Department of Radiology, Keio University School of Medicine, Tokyo, Japan.
Division of Pulmonary Medicine, Department of Medicine, Keio University School of Medicine, Tokyo, Japan.
Respiration. 2022;101(12):1110-1120. doi: 10.1159/000527067. Epub 2022 Nov 9.
Correlations between upright CT and pulmonary function test (PFT) measurements, and differences in lung/lobe/airway volumes between supine and standing positions in patients with chronic obstructive pulmonary disease (COPD) remain unknown.

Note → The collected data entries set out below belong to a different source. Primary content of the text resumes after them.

blankName (QuantitativeBiology/ai-hackathon-humangem): Transport reactions (part 15 of 20)
Organism: Homo sapiens
4157 reactions and 563 genes.

3051. Transport of Lipoxin B4, Proton Symport (MAR10137)
   H+ [cytosol] + lipoxin B4 [cytosol] <=> H+ [extracellular] + lipoxin B4 [extracellular]
   Evidence: PMID 7810593

3052. Transport of Anandamide, Diffusion (MAR10140)
   anandamide [cytosol] <=> anandamide [extracellular]
   Evidence: PMID 15979096, 15930521

3053. Transport of 5, 6-EET, Active Transport (MAR10141)
   5,6-EET [cytosol] + ATP [cytosol] + H2O [cytosol] => ADP [cytosol] + H+ [cytosol] + Pi [cytosol] + 5,6-EET [extracellular]
   Evidence: PMID 9831619, 5555776, 23104810

3054. Transport of 5, 6-EET, Diffusion (MAR10142)
   5,6-EET [cytosol] <=> 5,6-EET [extracellular]

3055. Transport of 8, 9-EET, Diffusion (MAR10143)
   8,9-EET [cytosol] <=> 8,9-EET [extracellular]

3056. Transport of 8, 9-EET, Active Transport (MAR10144)
   8,9-EET [cytosol] + ATP [cytosol] + H2O [cytosol] => ADP [cytosol] + H+ [cytosol] + Pi [cytosol] + 8,9-EET [extracellular]
   Evidence: PMID 9831619, 5555776, 23104810

3057. Transport of 9 (10)-Epome, Active Transport (MAR10148)
   9(10)-EpOME [cytosol] + ATP [cytosol] + H2O [cytosol] => ADP [cytosol] + H+ [cytosol] + Pi [cytosol] + 9(10)-EpOME [extracellular]
   Evidence: PMID 9831619, 5555776, 23104810

3058. Transport of 9 (10)-Epome, Diffusion (MAR10149)
   9(10)-EpOME [cytosol] <=> 9(10)-EpOME [extracellular]

3059. Transport of 12 (13)-Epome, FATP (MAR10150)
   12(13)-EpOME [cytosol] + ATP [cytosol] + H2O [cytosol] => ADP [cytosol] + H+ [cytosol] + Pi [cytosol] + 12(13)-EpOME [extracellular]
   Evidence: PMID 9831619, 5555776, 23104810

3060. Transport of 12 (13)-Epome, Diffusion (MAR10151)
   12(13)-EpOME [cytosol] <=> 12(13)-EpOME [extracellular]

3061. Transport of 6-Oxo-Prostaglandin F1Alpha, Intracellular (MAR10153)
   6-oxo-prostaglandin F1alpha [endoplasmic reticulum] <=> 6-oxo-prostaglandin F1alpha [cytosol]

3062. Transport of 5Beta-Cholestane-3Alpha, 7Alpha, 12Alpha, 24S, 25-Pentol, Active Transport (MAR10155)
   ATP [cytosol] + H2O [cytosol] + 5beta-cholestane-3alpha,7alpha,12alpha,24s,25-pentol [cytosol] => ADP [cytosol] + H+ [cytosol] + Pi [cytosol] + 5beta-cholestane-3alpha,7alpha,12alpha,24s,25-pentol [extracellular]
   Genes: ABCB11 or ABCC3 or ABCC11

3063. Active Transport of 8-Dehydrocholesterol (MAR10157)
   ATP [cytosol] + H2O [cytosol] + 8-Dehydrocholesterol [cytosol] => ADP [cytosol] + H+ [cytosol] + Pi [cytosol] + 8-Dehydrocholesterol [extracellular]

3064. Transport of 8-Dehydrocholesterol, Diffusion (MAR10158)
   8-Dehydrocholesterol [cytosol] <=> 8-Dehydrocholesterol [extracellular]

3065. Transport of Acetyl-Alanine (MAR10159)
   N-acetyl-L-alanine [cytosol] <=> N-acetyl-L-alanine [extracellular]

3066. Transport of N-Acetyl-L-Asparagine (MAR10160)
   N-acetyl-L-asparagine [cytosol] <=> N-acetyl-L-asparagine [extracellular]

3067. Transport for Beta-Hydroxy-Beta-Methylbutyrate (MAR10161)
   beta-hydroxy-beta-methylbutyrate [cytosol] <=> beta-hydroxy-beta-methylbutyrate [extracellular]

3068. Transport of 6-Trans-Leukotriene B4, Active Transport (MAR10163)
   6-trans-LTB4 [cytosol] + ATP [cytosol] + H2O [cytosol] => ADP [cytosol] + H+ [cytosol] + Pi [cytosol] + 6-trans-LTB4 [extracellular]
   Evidence: PMID 7966417

3069. Transport of Cis, Cis-11, 14-Eicosadienoyl Coenzyme A, Active Transport (MAR10166)
   ATP [cytosol] + H2O [cytosol] + Cis,Cis-11,14-Eicosadienoic Acid [cytosol] => ADP [cytosol] + H+ [cytosol] + Pi [cytosol] + Cis,Cis-11,14-Eicosadienoic Acid [extracellular]
   Evidence: PMID 24653705, 9831619, 5555776, 23104810

3070. Transport of Cis, Cis-11, 14-Eicosadienoyl Coenzyme A, Diffusion (MAR10167)
   Cis,Cis-11,14-Eicosadienoic Acid [cytosol] <=> Cis,Cis-11,14-Eicosadienoic Acid [extracellular]

3071. Transport of Androsterone Sulfate (MAR10169)
   androsterone sulfate [cytosol] <=> androsterone sulfate [extracellular]
   Evidence: PMID 20649839, 16317684

3072. Transport of 5, 12, 20-Trihete, Active Transport (MAR10170)
   5,12,20-TriHETE [cytosol] + ATP [cytosol] + H2O [cytosol] => ADP [cytosol] + H+ [cytosol] + Pi [cytosol] + 5,12,20-TriHETE [extracellular]
   Evidence: PMID 7966417

3073. Transport of Leukotriene B5, Active Transport (MAR10172)
   ATP [cytosol] + H2O [cytosol] + leukotriene B5 [cytosol] => ADP [cytosol] + H+ [cytosol] + Pi [cytosol] + leukotriene B5 [extracellular]
   Evidence: PMID 7966417

3074. Intracellular Transport of Cortisone (MAR10175)
   cortisone [endoplasmic reticulum] <=> cortisone [cytosol]
   Evidence: PMID 20649839, 16317684

3075. Extracellular Transport of Cortisone (MAR10174)
   cortisone [cytosol] <=> cortisone [extracellular]
   Evidence: PMID 20649839, 16317684

3076. Transport of Dodecanedioic Acid by FATP (MAR10176)
   ATP [cytosol] + H2O [cytosol] + Dodecanedioic Acid [cytosol] => ADP [cytosol] + H+ [cytosol] + Pi [cytosol] + Dodecanedioic Acid [extracellular]
   Evidence: PMID 24653705, 9831619, 5555776, 23104810

3077. Transport of Dodecanedioic Acid by Diffusion (MAR10177)
   Dodecanedioic Acid [cytosol] <=> Dodecanedioic Acid [extracellular]

3078. Transport of N-Formimidoyl-L-Glutamate (MAR10355)
   N-formimino-L-glutamate [cytosol] <=> N-formimino-L-glutamate [extracellular]

3079. Transport of Galactitol (MAR10356)
   galactitol [cytosol] <=> galactitol [extracellular]

3080. Transport of Glycerol-2-Phosphate (MAR10359)
   2 H+ [cytosol] + Glycerol 2-Phosphate [cytosol] <=> 2 H+ [extracellular] + Glycerol 2-Phosphate [extracellular]

3081. Transport of Hexadecanediocacid by FATP (MAR10368)
   ATP [cytosol] + H2O [cytosol] + Hexadecanediocacid [cytosol] => ADP [cytosol] + H+ [cytosol] + Pi [cytosol] + Hexadecanediocacid [extracellular]
   Evidence: PMID 24653705, 9831619, 5555776, 23104810

3082. Transport of Hexadecanediocacid by Diffusion (MAR10369)
   Hexadecanediocacid [cytosol] <=> Hexadecanediocacid [extracellular]
   Evidence: PMID 10331655, 11478366

3083. Transport of Homogentisate (MAR10370)
   homogentisate [cytosol] <=> homogentisate [extracellular]

3084. Transport of Homocitrulline (MAR10372)
   Homocitrulline [cytosol] <=> Homocitrulline [extracellular]

3085. 3- (3-Hydroxyphenyl)Propionate Transport via Proton Symport, Reversible into Caco 2 Cells (MAR10373)
   H+ [extracellular] + 3-(3-Hydroxy-Phenyl)Propionate [extracellular] <=> H+ [cytosol] + 3-(3-Hydroxy-Phenyl)Propionate [cytosol]
   Evidence: PMID 15479001, 12663291, 12739169

3086. 3-Hydroxyphenylpropionic Acid Uptake (MAR10470)
   3-Hydroxyphenylpropionic Acid (3-Hppa) [extracellular] <=> 3-(3-Hydroxy-Phenyl)Propionate [cytosol]
   Evidence: PMID 12904817, 12663291

3087. Transport of Hexanoate, Peroxisome (MAR10376)
   hexanoyl-CoA [peroxisome] <=> hexanoyl-CoA [cytosol]

3088. MAR00169
   hexanoyl-CoA [cytosol] <=> hexanoyl-CoA [mitochondria]
   Genes: DBI

3089. Transport of Hexanoate, Cytosol (MAR10375)
   hexanoyl-CoA [cytosol] <=> hexanoyl-CoA [extracellular]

The study aimed to evaluate correlations between lung/airway volumes on both supine and upright CT and PFT measurements in patients with COPD, and compare CT-based inspiratory/expiratory lung/lobe/airway volumes between the two positions.
Forty-eight patients with COPD underwent both conventional supine and upright CT in a randomized order during inspiration and expiration breath-holds, and PFTs within 2 h. We measured the lung/lobe/airway volumes on both CT.
The correlation coefficients between total lung volumes on inspiratory CT in supine/standing position and PFT total lung capacity and vital capacity were 0.887/0.920 and 0.711/0.781, respectively; between total lung volumes on expiratory CT in supine/standing position and PFT functional residual capacity and residual volume, 0.676/0.744 and 0.713/0.739, respectively; and between airway volume on inspiratory CT in supine/standing position and PFT forced expiratory volume in 1 s, 0.471/0.524, respectively. Inspiratory/expiratory bilateral upper and right lower lobe, bilateral lung, and airway volumes were significantly higher in the standing than supine position (3.6-21.2% increases, all p < 0.05); however, inspiratory/expiratory right middle lobe volumes were significantly lower in the standing position (4.6%/15.9% decreases, respectively, both p < 0.001).
Upright CT-based volumes were more correlated with PFT measurements than supine CT-based volumes in patients with COPD. Unlike other lobes and airway, inspiratory/expiratory right middle lobe volumes were significantly lower in the standing than supine position.
慢性阻塞性肺疾病(COPD)患者直立 CT 与肺功能测试(PFT)测量之间的相关性,以及仰卧位和站立位之间肺/叶/气道体积的差异尚不清楚。
本研究旨在评估 COPD 患者仰卧和直立 CT 上的肺/气道体积与 PFT 测量值之间的相关性,并比较两种体位下基于 CT 的吸气/呼气肺/叶/气道体积。
48 例 COPD 患者在 2 小时内接受了常规仰卧和直立 CT 检查,并在吸气和呼气屏气期间进行了随机排序,同时还进行了 PFT 检查。我们测量了仰卧/站立位吸气 CT 上的肺/叶/气道体积。
仰卧位/站立位吸气 CT 上总肺体积与 PFT 总肺活量和肺活量的相关系数分别为 0.887/0.920 和 0.711/0.781;仰卧位/站立位呼气 CT 上总肺体积与 PFT 功能残气量和残气量的相关系数分别为 0.676/0.744 和 0.713/0.739;仰卧位/站立位吸气 CT 上气道体积与 PFT 用力呼气 1 秒量的相关系数分别为 0.471/0.524。与仰卧位相比,站立位时双侧上叶和右下叶、双侧肺和气道体积的吸气/呼气均显著增加(3.6-21.2%增加,均 p<0.05);然而,站立位时右中叶的吸气/呼气体积显著降低(分别降低 4.6%/15.9%,均 p<0.001)。
与仰卧 CT 相比,COPD 患者直立 CT 基于体积与 PFT 测量值的相关性更高。与其他叶和气道不同,右中叶的吸气/呼气体积在站立位时明显低于仰卧位。